▶

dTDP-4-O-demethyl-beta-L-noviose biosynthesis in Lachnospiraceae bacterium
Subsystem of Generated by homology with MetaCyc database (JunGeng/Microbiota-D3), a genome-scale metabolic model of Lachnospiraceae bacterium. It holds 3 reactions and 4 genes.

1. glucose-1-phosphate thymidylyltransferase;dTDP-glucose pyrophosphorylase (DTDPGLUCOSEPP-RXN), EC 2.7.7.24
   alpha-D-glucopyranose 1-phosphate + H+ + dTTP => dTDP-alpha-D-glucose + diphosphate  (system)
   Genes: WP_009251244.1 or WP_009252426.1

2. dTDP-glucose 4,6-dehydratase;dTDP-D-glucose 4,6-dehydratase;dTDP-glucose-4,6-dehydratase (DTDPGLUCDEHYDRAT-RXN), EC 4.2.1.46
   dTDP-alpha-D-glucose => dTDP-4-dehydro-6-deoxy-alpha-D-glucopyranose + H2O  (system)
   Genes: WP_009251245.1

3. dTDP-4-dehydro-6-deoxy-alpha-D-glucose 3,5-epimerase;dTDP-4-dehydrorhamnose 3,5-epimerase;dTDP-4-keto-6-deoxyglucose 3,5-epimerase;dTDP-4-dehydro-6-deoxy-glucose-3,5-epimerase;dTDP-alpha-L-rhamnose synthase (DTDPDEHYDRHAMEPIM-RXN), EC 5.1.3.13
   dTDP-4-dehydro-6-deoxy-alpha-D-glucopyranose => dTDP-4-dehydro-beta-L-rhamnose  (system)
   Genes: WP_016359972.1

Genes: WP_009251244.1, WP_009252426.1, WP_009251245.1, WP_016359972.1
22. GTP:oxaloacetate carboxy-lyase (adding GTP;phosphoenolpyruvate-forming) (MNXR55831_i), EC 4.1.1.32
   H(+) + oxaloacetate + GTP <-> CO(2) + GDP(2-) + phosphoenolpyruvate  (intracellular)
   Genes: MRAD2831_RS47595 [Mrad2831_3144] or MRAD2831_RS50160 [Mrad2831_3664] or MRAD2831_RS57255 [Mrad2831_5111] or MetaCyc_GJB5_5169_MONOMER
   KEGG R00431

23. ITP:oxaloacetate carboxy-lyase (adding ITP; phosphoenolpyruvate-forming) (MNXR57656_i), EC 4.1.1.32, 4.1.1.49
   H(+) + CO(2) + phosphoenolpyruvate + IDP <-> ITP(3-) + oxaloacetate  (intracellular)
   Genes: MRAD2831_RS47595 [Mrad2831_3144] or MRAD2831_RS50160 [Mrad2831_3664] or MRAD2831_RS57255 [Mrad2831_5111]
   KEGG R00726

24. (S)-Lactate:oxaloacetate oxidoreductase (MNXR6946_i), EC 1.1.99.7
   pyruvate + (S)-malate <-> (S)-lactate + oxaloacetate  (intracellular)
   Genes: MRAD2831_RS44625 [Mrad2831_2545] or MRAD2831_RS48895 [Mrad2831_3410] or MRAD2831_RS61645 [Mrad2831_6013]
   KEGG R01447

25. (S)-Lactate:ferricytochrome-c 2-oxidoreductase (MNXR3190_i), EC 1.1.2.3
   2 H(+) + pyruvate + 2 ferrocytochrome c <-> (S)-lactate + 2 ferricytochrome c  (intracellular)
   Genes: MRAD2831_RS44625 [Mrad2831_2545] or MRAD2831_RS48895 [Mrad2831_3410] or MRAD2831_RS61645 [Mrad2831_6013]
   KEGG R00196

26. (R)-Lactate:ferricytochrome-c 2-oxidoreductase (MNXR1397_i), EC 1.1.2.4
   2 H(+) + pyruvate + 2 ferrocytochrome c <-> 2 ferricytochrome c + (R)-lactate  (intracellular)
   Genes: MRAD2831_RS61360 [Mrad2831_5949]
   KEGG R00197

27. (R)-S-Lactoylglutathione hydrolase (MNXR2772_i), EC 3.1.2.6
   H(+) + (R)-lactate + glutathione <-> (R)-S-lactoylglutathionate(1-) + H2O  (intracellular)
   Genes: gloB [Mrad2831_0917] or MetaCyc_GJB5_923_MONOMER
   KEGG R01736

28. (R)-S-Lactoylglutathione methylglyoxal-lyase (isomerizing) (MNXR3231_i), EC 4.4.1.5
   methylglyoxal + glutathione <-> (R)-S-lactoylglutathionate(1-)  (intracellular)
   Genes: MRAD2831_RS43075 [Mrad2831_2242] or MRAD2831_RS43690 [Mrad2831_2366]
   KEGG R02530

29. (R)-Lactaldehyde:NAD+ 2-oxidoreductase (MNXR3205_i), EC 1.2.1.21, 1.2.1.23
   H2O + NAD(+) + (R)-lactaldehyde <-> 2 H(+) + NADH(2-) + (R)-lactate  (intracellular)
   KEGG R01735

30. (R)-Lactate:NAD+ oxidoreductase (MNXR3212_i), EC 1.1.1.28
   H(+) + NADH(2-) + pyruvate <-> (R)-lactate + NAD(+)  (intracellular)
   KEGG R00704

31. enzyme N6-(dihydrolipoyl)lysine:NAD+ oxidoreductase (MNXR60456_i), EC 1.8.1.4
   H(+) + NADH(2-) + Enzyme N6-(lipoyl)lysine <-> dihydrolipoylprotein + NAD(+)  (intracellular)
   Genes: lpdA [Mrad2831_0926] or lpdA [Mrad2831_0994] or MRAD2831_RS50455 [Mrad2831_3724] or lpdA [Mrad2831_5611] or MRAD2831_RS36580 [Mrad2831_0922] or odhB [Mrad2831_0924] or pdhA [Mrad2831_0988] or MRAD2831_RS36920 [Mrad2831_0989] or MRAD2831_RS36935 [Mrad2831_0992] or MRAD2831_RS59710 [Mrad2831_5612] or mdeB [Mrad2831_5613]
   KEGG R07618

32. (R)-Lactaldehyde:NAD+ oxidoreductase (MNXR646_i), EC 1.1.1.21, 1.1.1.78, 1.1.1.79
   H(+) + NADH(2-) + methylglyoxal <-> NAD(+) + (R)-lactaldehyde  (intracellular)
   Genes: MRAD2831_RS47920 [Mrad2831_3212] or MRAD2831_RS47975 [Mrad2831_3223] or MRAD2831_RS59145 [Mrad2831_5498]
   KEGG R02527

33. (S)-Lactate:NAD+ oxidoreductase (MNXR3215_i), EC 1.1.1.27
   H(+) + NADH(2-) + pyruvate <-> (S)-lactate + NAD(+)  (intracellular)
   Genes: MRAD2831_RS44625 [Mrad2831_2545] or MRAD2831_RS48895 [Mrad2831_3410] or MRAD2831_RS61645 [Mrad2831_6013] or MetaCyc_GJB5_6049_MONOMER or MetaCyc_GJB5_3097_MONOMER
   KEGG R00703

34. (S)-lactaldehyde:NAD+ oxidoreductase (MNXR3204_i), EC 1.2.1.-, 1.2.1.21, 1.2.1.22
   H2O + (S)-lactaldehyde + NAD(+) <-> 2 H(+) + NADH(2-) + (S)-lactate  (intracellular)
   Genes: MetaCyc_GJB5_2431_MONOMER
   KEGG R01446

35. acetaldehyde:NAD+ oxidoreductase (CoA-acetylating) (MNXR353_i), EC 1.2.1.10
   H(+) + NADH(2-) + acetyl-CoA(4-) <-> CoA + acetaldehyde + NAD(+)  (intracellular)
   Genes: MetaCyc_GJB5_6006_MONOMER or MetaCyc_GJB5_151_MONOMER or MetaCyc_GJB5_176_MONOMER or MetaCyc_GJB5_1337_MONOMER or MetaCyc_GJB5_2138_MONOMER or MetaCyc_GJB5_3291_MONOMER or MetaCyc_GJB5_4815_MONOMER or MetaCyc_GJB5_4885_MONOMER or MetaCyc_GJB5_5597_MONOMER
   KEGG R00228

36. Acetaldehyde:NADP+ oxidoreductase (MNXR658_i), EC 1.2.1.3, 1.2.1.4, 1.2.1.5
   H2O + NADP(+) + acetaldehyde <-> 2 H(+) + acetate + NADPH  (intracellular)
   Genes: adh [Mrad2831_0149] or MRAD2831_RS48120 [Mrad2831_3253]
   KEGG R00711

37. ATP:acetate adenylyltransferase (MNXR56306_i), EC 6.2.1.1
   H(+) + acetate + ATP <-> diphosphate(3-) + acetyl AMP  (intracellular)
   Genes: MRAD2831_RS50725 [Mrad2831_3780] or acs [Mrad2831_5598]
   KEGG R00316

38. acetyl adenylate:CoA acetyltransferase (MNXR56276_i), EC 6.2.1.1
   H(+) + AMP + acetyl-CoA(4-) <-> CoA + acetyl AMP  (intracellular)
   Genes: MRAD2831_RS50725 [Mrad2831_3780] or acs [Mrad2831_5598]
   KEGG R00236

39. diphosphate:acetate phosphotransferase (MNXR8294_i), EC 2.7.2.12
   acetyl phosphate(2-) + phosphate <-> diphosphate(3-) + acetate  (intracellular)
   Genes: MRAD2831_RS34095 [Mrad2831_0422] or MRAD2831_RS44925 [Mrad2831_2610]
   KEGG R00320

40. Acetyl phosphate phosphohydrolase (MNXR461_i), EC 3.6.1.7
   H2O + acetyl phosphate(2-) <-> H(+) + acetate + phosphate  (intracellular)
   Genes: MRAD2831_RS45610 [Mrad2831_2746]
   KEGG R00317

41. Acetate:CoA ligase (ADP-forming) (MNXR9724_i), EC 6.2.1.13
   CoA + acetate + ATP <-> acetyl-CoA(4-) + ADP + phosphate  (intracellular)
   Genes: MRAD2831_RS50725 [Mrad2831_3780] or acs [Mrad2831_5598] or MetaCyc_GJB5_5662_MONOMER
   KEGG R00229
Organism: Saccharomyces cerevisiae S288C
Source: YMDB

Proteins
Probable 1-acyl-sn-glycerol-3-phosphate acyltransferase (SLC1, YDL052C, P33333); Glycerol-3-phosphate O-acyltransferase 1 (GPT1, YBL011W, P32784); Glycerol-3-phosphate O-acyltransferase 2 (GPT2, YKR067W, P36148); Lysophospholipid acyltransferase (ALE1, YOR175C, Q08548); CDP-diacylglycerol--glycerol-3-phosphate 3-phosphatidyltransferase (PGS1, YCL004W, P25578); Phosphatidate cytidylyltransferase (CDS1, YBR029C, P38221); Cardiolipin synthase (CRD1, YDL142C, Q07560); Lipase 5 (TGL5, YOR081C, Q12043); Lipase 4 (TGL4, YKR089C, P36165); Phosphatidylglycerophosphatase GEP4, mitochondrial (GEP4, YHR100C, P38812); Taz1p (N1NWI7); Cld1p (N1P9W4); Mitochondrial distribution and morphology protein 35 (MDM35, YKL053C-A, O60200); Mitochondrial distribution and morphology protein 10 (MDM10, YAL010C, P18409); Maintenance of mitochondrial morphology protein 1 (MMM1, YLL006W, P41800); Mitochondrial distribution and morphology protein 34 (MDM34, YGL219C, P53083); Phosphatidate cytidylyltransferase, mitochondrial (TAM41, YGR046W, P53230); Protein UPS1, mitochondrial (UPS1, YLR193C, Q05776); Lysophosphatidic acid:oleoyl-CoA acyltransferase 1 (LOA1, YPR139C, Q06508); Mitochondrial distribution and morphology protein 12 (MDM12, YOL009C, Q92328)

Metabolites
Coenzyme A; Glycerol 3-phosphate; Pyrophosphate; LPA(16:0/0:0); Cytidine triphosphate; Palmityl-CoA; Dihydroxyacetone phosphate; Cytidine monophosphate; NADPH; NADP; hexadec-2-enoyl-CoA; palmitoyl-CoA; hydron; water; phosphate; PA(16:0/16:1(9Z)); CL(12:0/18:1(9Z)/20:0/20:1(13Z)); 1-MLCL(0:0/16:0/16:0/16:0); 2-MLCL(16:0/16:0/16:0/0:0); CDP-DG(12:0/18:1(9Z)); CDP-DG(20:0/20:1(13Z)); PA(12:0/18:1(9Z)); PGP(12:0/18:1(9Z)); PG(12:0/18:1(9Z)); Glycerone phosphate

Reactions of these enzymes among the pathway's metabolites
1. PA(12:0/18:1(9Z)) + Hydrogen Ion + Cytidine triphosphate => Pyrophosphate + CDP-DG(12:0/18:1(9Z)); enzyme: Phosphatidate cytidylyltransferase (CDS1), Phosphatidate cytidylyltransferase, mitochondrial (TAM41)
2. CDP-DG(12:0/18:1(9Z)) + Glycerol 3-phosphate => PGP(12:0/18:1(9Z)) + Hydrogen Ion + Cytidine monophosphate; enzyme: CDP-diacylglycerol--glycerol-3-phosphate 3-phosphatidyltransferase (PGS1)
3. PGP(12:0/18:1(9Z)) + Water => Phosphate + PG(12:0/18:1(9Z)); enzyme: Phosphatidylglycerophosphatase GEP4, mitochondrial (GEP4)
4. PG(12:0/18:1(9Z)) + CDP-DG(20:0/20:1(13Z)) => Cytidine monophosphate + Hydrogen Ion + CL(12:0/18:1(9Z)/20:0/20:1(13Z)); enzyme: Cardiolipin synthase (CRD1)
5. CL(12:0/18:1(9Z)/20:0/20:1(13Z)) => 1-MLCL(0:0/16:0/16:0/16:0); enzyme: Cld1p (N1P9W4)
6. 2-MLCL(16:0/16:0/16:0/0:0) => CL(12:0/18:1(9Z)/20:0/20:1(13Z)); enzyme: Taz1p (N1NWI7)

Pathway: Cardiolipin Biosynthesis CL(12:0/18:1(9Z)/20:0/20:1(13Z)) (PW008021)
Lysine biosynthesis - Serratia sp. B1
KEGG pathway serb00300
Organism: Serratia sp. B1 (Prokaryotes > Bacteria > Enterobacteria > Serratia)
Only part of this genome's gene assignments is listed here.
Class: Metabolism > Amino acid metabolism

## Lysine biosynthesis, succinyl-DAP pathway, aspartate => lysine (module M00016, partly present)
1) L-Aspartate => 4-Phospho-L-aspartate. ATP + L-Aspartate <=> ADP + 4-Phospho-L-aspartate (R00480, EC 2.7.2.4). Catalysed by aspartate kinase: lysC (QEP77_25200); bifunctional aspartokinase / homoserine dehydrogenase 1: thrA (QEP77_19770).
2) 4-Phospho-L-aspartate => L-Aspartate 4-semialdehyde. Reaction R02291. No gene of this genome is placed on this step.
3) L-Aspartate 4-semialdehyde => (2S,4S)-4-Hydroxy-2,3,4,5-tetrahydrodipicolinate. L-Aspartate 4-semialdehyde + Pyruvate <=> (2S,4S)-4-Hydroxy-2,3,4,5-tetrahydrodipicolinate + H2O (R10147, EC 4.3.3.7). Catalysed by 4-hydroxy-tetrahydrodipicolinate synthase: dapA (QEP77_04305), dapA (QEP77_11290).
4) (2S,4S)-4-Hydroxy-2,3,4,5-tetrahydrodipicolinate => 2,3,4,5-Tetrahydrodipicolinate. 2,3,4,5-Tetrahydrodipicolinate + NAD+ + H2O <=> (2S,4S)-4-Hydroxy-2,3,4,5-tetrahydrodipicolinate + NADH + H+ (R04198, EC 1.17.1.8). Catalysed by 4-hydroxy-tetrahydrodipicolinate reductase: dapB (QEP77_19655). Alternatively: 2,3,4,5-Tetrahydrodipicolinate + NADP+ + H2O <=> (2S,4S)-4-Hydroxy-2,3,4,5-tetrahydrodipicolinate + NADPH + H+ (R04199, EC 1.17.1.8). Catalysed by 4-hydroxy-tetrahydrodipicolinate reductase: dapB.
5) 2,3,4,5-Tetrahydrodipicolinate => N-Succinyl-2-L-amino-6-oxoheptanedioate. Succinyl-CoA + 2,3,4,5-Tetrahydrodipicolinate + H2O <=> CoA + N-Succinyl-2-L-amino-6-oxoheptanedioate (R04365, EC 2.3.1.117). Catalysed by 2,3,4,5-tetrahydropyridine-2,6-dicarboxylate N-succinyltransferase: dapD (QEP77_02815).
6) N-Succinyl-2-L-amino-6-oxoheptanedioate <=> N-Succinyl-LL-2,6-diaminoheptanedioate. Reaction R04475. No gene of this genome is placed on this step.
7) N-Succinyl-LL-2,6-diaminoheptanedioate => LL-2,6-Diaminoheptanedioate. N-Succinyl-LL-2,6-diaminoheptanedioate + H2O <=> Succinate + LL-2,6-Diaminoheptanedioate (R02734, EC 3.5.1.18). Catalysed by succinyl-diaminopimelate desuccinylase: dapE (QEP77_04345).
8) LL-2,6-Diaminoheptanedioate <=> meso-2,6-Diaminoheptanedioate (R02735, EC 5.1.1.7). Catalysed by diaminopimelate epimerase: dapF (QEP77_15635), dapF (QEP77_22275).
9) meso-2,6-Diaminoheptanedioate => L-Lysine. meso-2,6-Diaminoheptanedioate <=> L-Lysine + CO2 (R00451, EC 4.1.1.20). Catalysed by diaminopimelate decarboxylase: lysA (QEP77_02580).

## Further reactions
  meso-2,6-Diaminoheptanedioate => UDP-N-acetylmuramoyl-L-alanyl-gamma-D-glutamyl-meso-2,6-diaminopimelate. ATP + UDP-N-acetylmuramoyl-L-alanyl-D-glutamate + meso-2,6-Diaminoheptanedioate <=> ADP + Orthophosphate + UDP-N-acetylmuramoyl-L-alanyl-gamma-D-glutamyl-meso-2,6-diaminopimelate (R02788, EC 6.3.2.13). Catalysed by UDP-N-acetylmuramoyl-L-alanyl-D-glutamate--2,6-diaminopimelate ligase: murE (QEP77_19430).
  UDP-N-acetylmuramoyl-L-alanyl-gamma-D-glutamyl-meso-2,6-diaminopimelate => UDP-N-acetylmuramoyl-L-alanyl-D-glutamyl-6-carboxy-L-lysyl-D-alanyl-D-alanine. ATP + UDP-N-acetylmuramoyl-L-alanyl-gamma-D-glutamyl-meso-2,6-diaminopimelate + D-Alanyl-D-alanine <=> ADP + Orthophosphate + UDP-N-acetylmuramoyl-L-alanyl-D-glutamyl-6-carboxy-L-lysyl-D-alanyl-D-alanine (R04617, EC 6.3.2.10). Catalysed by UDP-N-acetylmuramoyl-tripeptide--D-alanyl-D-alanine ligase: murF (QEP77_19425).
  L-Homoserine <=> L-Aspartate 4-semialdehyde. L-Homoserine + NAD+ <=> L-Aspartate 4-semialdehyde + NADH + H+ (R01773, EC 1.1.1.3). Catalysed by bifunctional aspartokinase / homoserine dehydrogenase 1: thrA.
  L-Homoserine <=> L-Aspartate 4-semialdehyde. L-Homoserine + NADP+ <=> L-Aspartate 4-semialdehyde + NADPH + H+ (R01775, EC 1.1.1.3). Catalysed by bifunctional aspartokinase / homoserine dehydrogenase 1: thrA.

◀

» Work instructions
Please repeat word for word the lines above that run from the beginning through the line containing "22. GTP:oxaloacetate carboxy-lyase", keeping both the first and that last line.

» Answer to this problem
dTDP-4-O-demethyl-beta-L-noviose biosynthesis in Lachnospiraceae bacterium
Subsystem of Generated by homology with MetaCyc database (JunGeng/Microbiota-D3), a genome-scale metabolic model of Lachnospiraceae bacterium. It holds 3 reactions and 4 genes.

1. glucose-1-phosphate thymidylyltransferase;dTDP-glucose pyrophosphorylase (DTDPGLUCOSEPP-RXN), EC 2.7.7.24
   alpha-D-glucopyranose 1-phosphate + H+ + dTTP => dTDP-alpha-D-glucose + diphosphate  (system)
   Genes: WP_009251244.1 or WP_009252426.1

2. dTDP-glucose 4,6-dehydratase;dTDP-D-glucose 4,6-dehydratase;dTDP-glucose-4,6-dehydratase (DTDPGLUCDEHYDRAT-RXN), EC 4.2.1.46
   dTDP-alpha-D-glucose => dTDP-4-dehydro-6-deoxy-alpha-D-glucopyranose + H2O  (system)
   Genes: WP_009251245.1

3. dTDP-4-dehydro-6-deoxy-alpha-D-glucose 3,5-epimerase;dTDP-4-dehydrorhamnose 3,5-epimerase;dTDP-4-keto-6-deoxyglucose 3,5-epimerase;dTDP-4-dehydro-6-deoxy-glucose-3,5-epimerase;dTDP-alpha-L-rhamnose synthase (DTDPDEHYDRHAMEPIM-RXN), EC 5.1.3.13
   dTDP-4-dehydro-6-deoxy-alpha-D-glucopyranose => dTDP-4-dehydro-beta-L-rhamnose  (system)
   Genes: WP_016359972.1

Genes: WP_009251244.1, WP_009252426.1, WP_009251245.1, WP_016359972.1
22. GTP:oxaloacetate carboxy-lyase (adding GTP;phosphoenolpyruvate-forming) (MNXR55831_i), EC 4.1.1.32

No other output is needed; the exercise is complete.